DIRECTIONS FOR THIS TASK ::
Using the records below, write out the line with "H2O + NAD +" and each line after it through the final one, exactly, and only those.

········

62. acyl coa transferase (c18:1(c9)) (rxn12282_c0), EC 6.2.1.3
   ATP + CoA + Oleate => H+ + AMP + PPi + cis-octadec-9-enoyl-coa  (cytosol)
   MetaNetX MNXR122919

63. 3-Butyn-1-al:NAD+ oxidoreductase (rxn33160_c0), EC 1.2.1.3, 1.1.1.70
   H2O + NAD + 3-Butyn-1-al <=> 2 H+ + NADH + 3-Butynoate  (cytosol)
   Genes: NC_017080_1_3040676_3042100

········

RESULT BELOW ::
   H2O + NAD + 3-Butyn-1-al <=> 2 H+ + NADH + 3-Butynoate  (cytosol)
   Genes: NC_017080_1_3040676_3042100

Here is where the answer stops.